If you're limited to 32-bit math (or, in particular, if you only have a 64 → 32 + 32 bit divmod operation), you can instead iterate over t in (12, 19, 25, 30, 35, 40, 44, 48, 52)
and set m
to 2^32 mod (t! / s!)
. Note that this requires nine iterations of the outer loop instead of eight, since there will be some unused entropy left in r
at the end of each iteration. In principle we could recycle this entropy, but that would complicate the code even more, so I'll leave that as an exercise. ;-)
In any case, whichever method you choose, you will definitely want to test your code very throughly before using it. I have not done so myself for the pseudocode examples above, so they might contain bugs, and porting them from pseudocode to your actual programming language could easily introduce more.

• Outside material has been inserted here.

Column: 438_2022_1954_MOESM9_ESM.xlsx-GeneSets-Genes_affected_by_SARS-CoV-2_infection; 438_2022_1954_MOESM9_ESM.xlsx-GSEA-Genes_affected_by_SARS-CoV-2_infection
Caption: Supplementary Table S5 (XLSX 6805 KB)
Genes (1696): A2ML1 A4GALT AADAT AAK1 AARS2 ABCA1 ABCB8 ABHD4 ABI1 ACAA1 ACAD9 ACHE ACO1 ACP6 ACSL4 ACSL5 ACTA1 ACTL6A ACTR3 ACYP2 ADA ADAM10 ADAM17 ADAMTS14 ADAMTS15 ADAMTS17 ADAMTS2 ADAMTS3 ADAT2 ADD2 ADGRA3 ADGRG7 ADGRL2 ADM ADRA2B ADRA2C AEN AFF2 AFF3 AFG2A AGA AGFG1 AGL AGPAT4 AGTPBP1 AGTR1 AHCTF1 AHI1 AICDA AIG1 AIRE AK2 AK4 AKAP1 AKAP10 AKAP12 AKAP7 AKIRIN2 AKR1A1 AKR1D1 ALCAM ALDH1L1 ALDH3B2 ALG13 ALPK2 ALPL AMIGO2 AMOT AMPD3 AMZ2 ANG ANK2 ANKRD10 ANKRD13A ANKRD28 ANKRD36C ANKRD46 ANKRD9 ANKS1B ANLN ANO1 ANO4 ANP32E ANPEP ANTXR2 ANXA1 ANXA3 AP1S1 AP1S2 APBB1IP APC API5 APOB APOBEC3F APOBEC3G APOBEC3H APOOL APP AQP4 AQP7 ARB2A ARFGAP3 ARFGEF1 ARHGEF37 ARHGEF5 ARID1B ARL4A ARL4C ARL8B ARPC2 ARPC3 ARPC5 ARRB1 ARRDC3 ARRDC4 ARSD ARV1 ARX ASAH2 ASB8 ASH1L ASRGL1 ATF7IP ATG10 ATG3 ATG9B ATL2 ATOSA ATP10A ATP10B ATP11B ATP11C ATP12A ATP1B1 ATP2C2 ATP8B1 ATXN1 ATXN3 AUTS2 AVL9 AXIN2 AZIN1 BACE2 BACH1 BARD1 BASP1 BAX BBX BCAR3 BCAT1 BCHE BCKDHB BCL11A BCL11B BCL7C BDNF BHLHE22 BHLHE40 BICD1 BMP2K BMP5 BMPER BMPR1A BNC1 BNC2 BOC BRCA1 BRD3 BRWD3 BTBD3 BTG3 BTLA BTN2A1 BUB1 BUD13 BZW1 C1GALT1 C2CD4B C2CD4C C5AR1 CA2 CA4 CA8 CAAP1 CAB39 CABLES1 CACHD1 CACNA2D2 CACNA2D3 CAD CADM1 CADPS2 CALN1 CAMK1G CAMK2D CANT1 CAPG CAPN12 CAPN13 CARD14 CARHSP1 CASK CASP10 CASP6 CASP8 CBLB CBR4 CBX3 CBX7 CCDC71L CCDC86 CCDC90B CCDC91 CCND2 CCNG1 CCNY CCPG1 CCS CCSAP CCZ1B CD1D CD200 CD320 CD47 CD48 CD70 CD72 CD81 CD83 CDA CDAN1 CDC42SE2 CDC50B CDCA7 CDH10 CDH11 CDH16 CDH18 CDH2 CDH26 CDH4 CDH6 CDH7 CDK20 CDK5R1 CDK8 CDKAL1 CDO1 CDR2 CDS1 CDV3 CELF4 CENPC CENPE CENPO CENPW CEP152 CEP63 CEP78 CEP97 CERS4 CFL2 CFLAR CGNL1 CHAC2 CHD1 CHFR CHMP3 CHODL CHP1 CHRNA10 CHST12 CHST2 CHST9 CHSY1 CHSY3 CIDEC CILP CIMAP3 CITED2 CITED4 CKS1B CLDN10 CLEC4D CLEC6A CLINT1 CLIP1 CLK1 CLXN CMKLR1 CMTM6 CMTM7 CNBP CNGA3 CNIH4 CNNM1 CNOT10 CNOT6 CNOT6L CNP CNR1 CNST CNTN4 CNTNAP3 CNTNAP3B COBL COL12A1 COL14A1 COL22A1 COL28A1 COL4A2 COL4A6 COL5A2 COLGALT1 COPG1 COQ2 COX10 COX6C COX7C COXFA4 CPEB1 CPEB2 CPED1 CPM CPNE4 CPNE8 CPS1 CPSF6 CR1 CR1L CRIM1 CRIPTO CRISPLD1 CSF2RA CSF3R CSMD3 CSNK1E CST1 CST2 CSTF2T CTAGE6 CTDSP2 CTH CTNNA1 CTNNB1 CTNND2 CTSF CTSO CTSV CUL1 CXADR CXCL14 CXXC4 CYB5A CYB5R1 CYBRD1 CYP11A1 CYP1B1 CYP2E1 CYP2F1 CYP2S1 CYYR1 DAAM1 DAB2 DAB2IP DAD1 DAGLA DAP DAPK1 DAXX DCK DCPH1 DCTD DDX18 DDX6 DEK DENND1B DENND2A DENND4A DENR DEPTOR DGCR2 DGCR6 DHCR24 DHCR7 DHRS2 DHRS4 DHX15 DHX34 DIAPH2 DISP1 DKK1 DKK2 DLGAP1 DLL3 DLX2 DMAP1 DMD DMRTA1 DNAH14 DNAJB5 DNAJC1 DNAJC11 DNAJC15 DNAJC19 DNAJC3 DNAL1 DNASE2 DNMT3B DNTT DOCK2 DOK5 DOK6 DPH6 DPP10 DPYSL3 DSC1 DSCAM DSEL DUSP10 DUSP19 DUSP23 DUSP4 DUSP5 DYNC2H1 EDEM1 EDIL3 EDN1 EDNRB EEA1 EEF2KMT EFCAB14 EFCAB7 EFEMP1 EFHD2 EFNA5 EFR3A EID3 EIF3E EIF3H EIF3K EIF4A3 EIF4EBP1 ELF2 ELL2 ELMO1 ELMOD3 EMC2 EML6 EMP1 ENDOV ENOPH1 ENPEP ENPP1 ENSA ENTPD6 ENTREP1 ENTREP2 EOMES EPHA4 EPHA5 EPHA7 EPPK1 ERBB4 ERGIC1 ERV3-1 ERVMER34-1 ESD ETS1 ETV5 ETV6 EXOSC6 EZR F11R F13A1 F2RL1 F3 FA2H FAAH2 FAM107A FAM110A FAM124A FAM151A FAM169A FAM174A FAM174B FAM20A FAM3B FAM3C FAM76B FANCL FAR1 FAR2 FARP1 FBL FBN2 FBN3 FBXL7 FBXO15 FBXO28 FBXO31 FBXO33 FBXO7 FCAR FERMT2 FEZ2 FGF10 FGF12 FGF13 FH FHIT FIG4 FLRT2 FLVCR1 FLVCR2 FN1 FN3K FNBP1L FNDC3A FOLR1 FOSL2 FOXA1 FOXD1 FOXK1 FOXP1 FRAT2 FREM1 FSIP2 FSTL5 FTH1 GABBR2 GABRB3 GABRE GADD45G GAL GALC GALK1 GALNT14 GALNT2 GALNT3 GALNT7 GAPVD1 GAS1 GBE1 GBP1 GBP7 GCNT2 GDPD1 GFPT2 GGT1 GGT5 GHITM GHR GIMAP8 GJA1 GJA10 GJA5 GLI3 GLIS3 GNB4 GNPDA2 GOLGA4 GOLGA5 GOLM1 GOLPH3L GOSR1 GOT2 GP6 GPBP1 GPD1L GPD2 GPM6B GPR135 GPR160 GPR68 GPR83 GPRASP2 GPRASP3 GPRC5B GRB10 GRB14 GREM2 GRIA3 GRIK1 GRIP1 GRM2 GRPR GSDMB GSTA2 GSTA3 GSTM3 GTPBP8 GULP1 GYPC GZMA HAS2 HCN1 HDAC2 HECTD1 HECTD2 HELB HELZ HEMK2 HENMT1 HERC6 HEY2 HGSNAT HHIPL2 HHLA2 HIF3A HINT1 HIP1 HIVEP2 HK2 HLA-DQA1 HMGB1 HMGCS1 HMGN5 HMGXB4 HNF4G HNMT HPCAL1 HPDL HPGD HPS3 HS3ST1 HS3ST3A1 HS6ST1 HSBP1L1 HSD17B6 HSF2 HTR7 HUS1 HYAL4 HYCC1 HYOU1 IAH1 ID2 ID4 IDH1 IDH2 IDS IFIT2 IFITM3 IFT172 IFT70A IFT81 IGF2BP2 IGFBP3 IGFBP7 IGFL2 IGSF11 IL15 IL1RAPL1 IL33 IL34 IL36G IL6 IL6ST IMMP2L INCENP ING3 INO80 INO80D INPP4B INPP5B INPP5D INSIG2 INVS IP6K2 IPO5 IPO8 IQGAP2 IRAK1BP1 IRAK3 IRF2BP2 IRF8 IRX1 ISM1 ITFG1 ITGA6 ITGAV ITGB5 ITLN1 ITLN2 ITM2C ITPKB JADE1 JAK1 JARID2 JAZF1 KANSL1 KAZN KBTBD2 KBTBD6 KBTBD7 KCNAB1 KCNH2 KCNIP4 KCNJ2 KCNK1 KCNK12 KCNK3 KCNK5 KCNMA1 KCNT2 KCTD3 KCTD6 KCTD7 KDM1B KDM3A KDM4E KDR KHDRBS3 KIF16B KIF20B KIF21A KIF26B KIF5B KIF9 KIFC1 KIRREL3 KITLG KLF13 KLF15 KLF4 KLF7 KLF8 KLHDC4 KLHL14 KLHL4 KLKB1 KLRB1 KPNA2 KRTCAP3 KY KYNU LAIR1 LAPTM4A LAPTM4B LARP7 LARS2 LBX1 LCLAT1 LCOR LCORL LEPROTL1 LGALS12 LGALS9B LGALSL LGMN LILRA5 LIN54 LIN7C LINGO2 LIPH LIX1L LMCD1 LMNB1 LNX1 LONRF1 LPAR1 LPCAT3 LPCAT4 LPIN1 LPIN2 LRCH1 LRIG3 LRP8 LRPPRC LRRC23 LRRC37A3 LRRCC1 LRRFIP2 LRRK1 LRRN1 LRRN3 LRRTM4 LSAMP LSMEM1 LTBP4 LUZP2 LY6D LYPLA1 LYZ MACC1 MAD2L1 MAF MAFB MAGI2 MALT1 MAMDC2 MAML2 MAML3 MAN1A1 MAN1C1 MAN2A1 MAN2B2 MANEA MAOA MAP2 MAP3K4 MAP3K7 MAP4K3 MAP7 MAPK10 MAPK6 MAPKAP1 MAPRE1 MAPRE2 MARS2 MATN1 MATN2 MB21D2 MBD2 MBNL1 MCEE MCL1 MED10 MEIS1 MEIS2 MERTK METTL8 METTL9 MEX3C MFAP3L MFAP5 MFSD1 MGAT1 MGAT4C MKRN1 MLLT10 MLN MMACHC MMADHC MMD MME MMP2 MMP24 MN1 MOK MON2 MPHOSPH10 MPHOSPH8 MPV17L MREG MRPL18 MRPL20 MRPS11 MRPS30 MRPS7 MRS2 MSH5 MSH6 MSL2 MSRA MSTO1 MT1H MTF1 MTHFD1L MTMR2 MTMR3 MTR MTRR MTSS1 MUC3A MX1 MXRA5 MYADM MYC MYCT1 MYH15 MYO10 MYO1B MYO1D MYO1E MYO3B MYOM1 MYRIP MYSM1 NAA16 NAAA NAGK NAMPT NANOS1 NAP1L1 NAP1L3 NAT1 NAT2 NAV3 NBAS NBEA NBPF11 NBPF12 NBPF20 NBPF9 NBR1 NCBP2 NCKAP1 NCOA1 NCOA3 NCOA7 NCOR2 NDUFA7 NDUFAB1 NDUFV1 NDUFV2 NEBL NECAB1 NEDD4L NEK6 NENF NET1 NETO2 NFE2L3 NFKB2 NFKBIA NFU1 NHS NIN NIT2 NKAP NKX6-1 NLRP2 NMUR1 NNT NOCT NOL11 NOL6 NONO NOVA1 NOX4 NPAS2 NPFFR2 NPIPB3 NPY NR2F2 NR4A2 NRBP2 NRP1 NSMAF NSUN4 NT5C2 NT5C3A NT5E NTF3 NTM NTN4 NTRK2 NUAK1 NUCLEOLIN NUDT12 NUDT15 NUDT4 NUF2 NUMBL NUP155 NUP35 NUP50 NUP85 NUS1 NXPH2 NXT2 OFD1 OGDHL OGFRL1 OIP5 OLFML3 OMA1 OPCML OSBPL5 OSTC OSTF1 OTUD1 OXR1 P2RY1 PABPC5 PADI2 PAIP1 PAIP2B PAK1 PAK1IP1 PALLD PALMD PAPPA PAPSS1 PARD3 PARP11 PARP16 PARP4 PARVG PAWR PBK PBX1 PBX3 PBX4 PCCB PCDH11Y PCDH15 PCDH17 PCDH19 PCDH20 PCDH7 PCDH9 PCGF5 PCP4 PCSK5 PCSK9 PDCD6IP PDE10A PDE4B PDE4D PDE5A PDE9A PDGFC PDHB PDK1 PDLIM1 PDLIM5 PDP1 PDP2 PDPN PELI1 PEMT PENK PEX1 PFKFB3 PFKM PFKP PGD PGM1 PGRMC1 PGRMC2 PHACTR1 PHAX PHF3 PHKA1 PHKA2 PHKB PHLPP2 PIK3AP1 PIK3R1 PINK1 PITPNC1 PKD2 PKDCC PKHD1 PKIA PKP2 PLA2G12A PLA2G4A PLAC8 PLCL1 PLCL2 PLCXD1 PLD1 PLEKHA7 PLOD2 PLPP1 PLS3 PLSCR1 PLSCR4 PLXDC2 PLXNA1 PLXNA2 PLXND1 PMM2 PNCK PNISR PNLDC1 PNMA1 PNP PODXL POLD3 POLDIP3 PON1 POU3F1 PPARGC1A PPARGC1B PPFIA1 PPM1B PPM1K PPP1R12C PPP1R15A PPP1R3B PPP1R9A PPP2R1A PPP2R2C PPP2R2D PPP2R3B PPP3CA PPP6R3 PPTC7 PRCP PRDX1 PRDX4 PRDX6 PRG4 PRIMA1 PRKAB2 PRKAR2A PRKCB PRKCQ PRKX PRLR PRMT3 PRNP PRODH PROK2 PROM1 PROS1 PRPS2 PRR16 PRRC2B PRRG1 PRTG PRUNE2 PSD3 PSEN1 PSEN2 PSG9 PSIP1 PSMA1 PSMA6 PSMC4 PSMD12 PSME4 PTAR1 PTBP2 PTCHD1 PTGER4 PTGFRN PTPN13 PTPRD PTPRG PTPRT PTPRU PYGB PYGL QDPR RAB11FIP4 RAB15 RAB17 RAB18 RAB20 RAB2A RAB32 RAB38 RAB3B RAB42 RABEP1 RAF1 RAI1 RAI14 RALBP1 RALYL RANBP6 RAP1GAP RAP1GDS1 RAP2A RAPGEF1 RAPGEF2 RAPGEF6 RARRES2 RASL11B RASSF9 RBFOX1 RBL1 RBM25 RBM8A RCBTB1 RCBTB2 REEP1 REEP3 REPS2 REV1 RFTN2 RGMB RGS17 RGS2 RGS5 RHBDF1 RHOBTB2 RHOU RIMKLB RIMS2 RIN2 RIOK2 RIPK2 RMDN2 RNASE1 RNASEH2B RND3 RNF125 RNF144A RNF144B RNF187 RNF19A RNF213 RNF217 RNF24 RNGTT ROR2 RORB RPAP3 RPIA RPL22L1 RPL24 RPL39L RPL8 RPRD1A RPS29 RPS3A RPS6KA4 RPSA RPUSD3 RRAGB RRAGC RRM1 RRM2 RRP12 RSPH3 RSPO3 RSU1 RTP1 RUFY1 RUNX1T1 RYR3 SAFB2 SAMD11 SAMD3 SAMHD1 SASH1 SATB2 SAV1 SAYSD1 SC5D SCARA5 SCCPDH SCD SCG2 SCGB2A1 SCGB3A2 SCHIP1 SCML1 SCN8A SCOC SCP2 SCPEP1 SDC1 SDC2 SDHC SEC11C SEC23A SEC23B SEC23IP SEC61G SEL1L SEMA3A SEMA3D SEMA3E SEMA4A SEMA4F SEMA5A SEMA6A SENP2 SEPHS2 SERHL2 SERINC3 SERINC5 SERP1 SERPINB6 SERPINB8 SERPINB9 SESN3 SESTD1 SETD2 SETMAR SFMBT2 SFPQ SFRP2 SFTPD SGCD SGK1 SGMS1 SH2B2 SH3PXD2A SHANK2 SHISA3 SHOX SHROOM3 SIAH1 SIPA1L1 SIPA1L2 SIPA1L3 SIRPA SKA1 SLAIN2 SLC13A5 SLC16A1 SLC19A3 SLC22A23 SLC24A1 SLC25A16 SLC25A29 SLC25A44 SLC27A6 SLC2A1 SLC2A8 SLC30A1 SLC35A5 SLC35F2 SLC35F3 SLC35F6 SLC38A1 SLC38A2 SLC44A1 SLC44A5 SLC47A1 SLC4A7 SLC4A8 SLC52A3 SLC5A9 SLC6A15 SLC6A6 SLC7A11 SLC7A5 SLC8A1 SLC8A3 SLCO4C1 SLIT2 SLITRK4 SLITRK5 SLITRK6 SLX1B SMAD2 SMARCA1 SMARCA2 SMARCAD1 SMNDC1 SMOC2 SMOX SMPD1 SMPDL3A SNAPC3 SNCAIP SNRK SNRPC SNX13 SNX16 SNX19 SNX2 SNX4 SNX6 SNX9 SOCS4 SOCS6 SORBS2 SORL1 SOX2 SOX4 SOX5 SOX9 SPAG16 SPATA6 SPATS2L SPCS3 SPON1 SPP1 SPRED2 SPRY1 SPRY2 SPSB2 SPTB SPTBN1 SPTLC1 SPTLC2 SPTLC3 SPTY2D1 SRBD1 SRD5A3 SRSF6 SSBP1 SSBP2 SSTR1 SSU72 ST3GAL1 ST6GAL1 ST6GALNAC2 ST6GALNAC3 ST6GALNAC5 ST8SIA2 ST8SIA4 STAM STARD13 STARD4 STK3 STK31 STK32A STK32B STMN1 STMN2 STOM STT3B STX6 STXBP4 STXBP5 STXBP6 SUCLA2 SUCLG1 SUCLG2 SULF2 SULT1A4 SUSD2 SYT1 SYT14 SYT7 SYTL4 TAF4B TAF9B TATDN3 TAX1BP1 TBC1D2 TBC1D23 TBC1D8 TBCD TCEA1 TCEA3 TCEAL2 TCF12 TCF4 TCP11L1 TDRP TECPR2 TENM1 TFAP2C TFG TFPI TFPI2 TFRC TGFA TGFB2 TGFBR3 THAP3 THAP9 THBS2 THBS4 THOC2 THY1 TIGD4 TIMP3 TLE1 TLE4 TLN2 TLR3 TLR4 TMC7 TMCC1 TMED7 TMEFF2 TMEM131 TMEM132C TMEM132D TMEM135 TMEM150C TMEM154 TMEM158 TMEM160 TMEM164 TMEM181 TMEM182 TMEM183A TMEM185A TMEM200A TMEM38B TMEM41A TMEM41B TMEM42 TMEM51 TMEM64 TMEM87B TMPRSS2 TMSB4X TMTC1 TMTC3 TMX3 TMX4 TNFAIP3 TNFSF11 TNFSF4 TNFSF9 TNIK TNKS TNNT1 TNRC6C TNS1 TNS3 TOM1L1 TOMM7 TOP2A TOR1B TP53BP2 TP63 TPRG1 TPST1 TRA2B TRH TRIB1 TRIB2 TRIM24 TRIM33 TRIM38 TRIM52 TRIM71 TRIM9 TRIP11 TRIQK TRMT5 TRPC4 TRPC6 TRPM2 TRPS1 TSEN15 TSPAN12 TSPAN14 TSPYL5 TSSK3 TTC14 TTC5 TTC8 TTLL7 TUBB2A TUBB2B TUBB4A TULP2 TULP4 TUSC3 TWSG1 TXNL1 TXNRD1 U2AF1 UBASH3B UBE2E1 UBE2E2 UBE2Q2 UBE2V2 UBP1 UBTD1 UBXN2B UCHL5 UCK2 UFM1 UGCG UGP2 ULK2 ULK4 UMPS UNC13B UNC5CL UNC5D UNC93B1 UPP1 UQCRC2 UQCRFS1 UQCRH UROD USP18 USP25 USP32 USP44 USPL1 UST VAMP7 VANGL1 VASH2 VAV2 VCPKMT VIM VLDLR VOPP1 VPS54 VRK1 VSIG10 VSTM2A WAC WASF3 WASL WDHD1 WDR1 WDR20 WDR27 WDR37 WDR4 WDR41 WDR5 WDR7 WDR75 WDSUB1 WIPF3 WLS WNT7A WNT9A WWOX XAF1 XIAP XPC XPNPEP1 XPR1 XRN1 YIPF4 YIPF5 YPEL2 YTHDC1 YWHAZ YY1AP1 ZBED1 ZBED5 ZBTB8B ZC3H12A ZC3H12B ZC3HAV1 ZC4H2 ZDHHC14 ZFAND2A ZFAND3 ZFP14 ZFP28 ZFP30 ZFP62 ZFPM2 ZKSCAN2 ZMYM1 ZMYM3 ZMYM4 ZNF133 ZNF136 ZNF141 ZNF146 ZNF195 ZNF213 ZNF280C ZNF318 ZNF354A ZNF354B ZNF354C ZNF420 ZNF426 ZNF432 ZNF436 ZNF44 ZNF445 ZNF449 ZNF462 ZNF492 ZNF525 ZNF527 ZNF528 ZNF540 ZNF552 ZNF561 ZNF564 ZNF568 ZNF569 ZNF57 ZNF578 ZNF595 ZNF600 ZNF605 ZNF608 ZNF611 ZNF614 ZNF615 ZNF622 ZNF629 ZNF649 ZNF675 ZNF681 ZNF684 ZNF695 ZNF696 ZNF703 ZNF706 ZNF714 ZNF718 ZNF75D ZNF77 ZNF793 ZNF827 ZNF83 ZNF836 ZNF845 ZNF846 ZNF85 ZNF91 ZSWIM5 ZWINT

Unfortunately, shuffling is exactly the kind of task where it's very easy to make subtle mistakes that are hard to catch in testing due to the inherent stochasticity of the task. Some useful tests I'd recommend include:
- shuffling a small deck of, say, 3 to 5 cards many times, and checking that each possible shuffle occurs approximately equally often (e.g. using Pearson's $\chi^2$ test);
- shuffling a full 52 card deck many times (starting with an ordered deck each time, to maximize any observable bias), recording the position of some specific card in the deck, and checking that those positions are approximately uniformly distributed (again using e.g. a $\chi^2$ test; repeat this for each of the 52 cards);
- same as above, but instead recording the distribution of cards occurring in a given position in the shuffled deck;
- same as the two tests above, but instead record the difference in the positions of two specific cards (modulo 52) or the difference in the card values at two specific positions in the shuffled deck (note that in both cases there will be 51 possible differences, since 0 is not a possible result);
- same as above, but instead of just recording the difference, record each observed pair of positions or card values (note that you'll need more shuffles per test for this, since there will now be 52 × 51 possible outcomes);
- count the number of disjoint cycles in the permutation generated by the shuffle, and check that the distribution of this count over many shuffles matches the expected distribution given by the Stirling numbers of the first kind (in particular, this test should catch any off-by-one errors leading to an accidental implementation of Sattolo's algorithm instead of the standard FYDK shuffle);
- other statistical randomness tests, especially any tests that would directly measure some specific property that you both care about in your actual simulation and can predict the theoretically expected distribution of.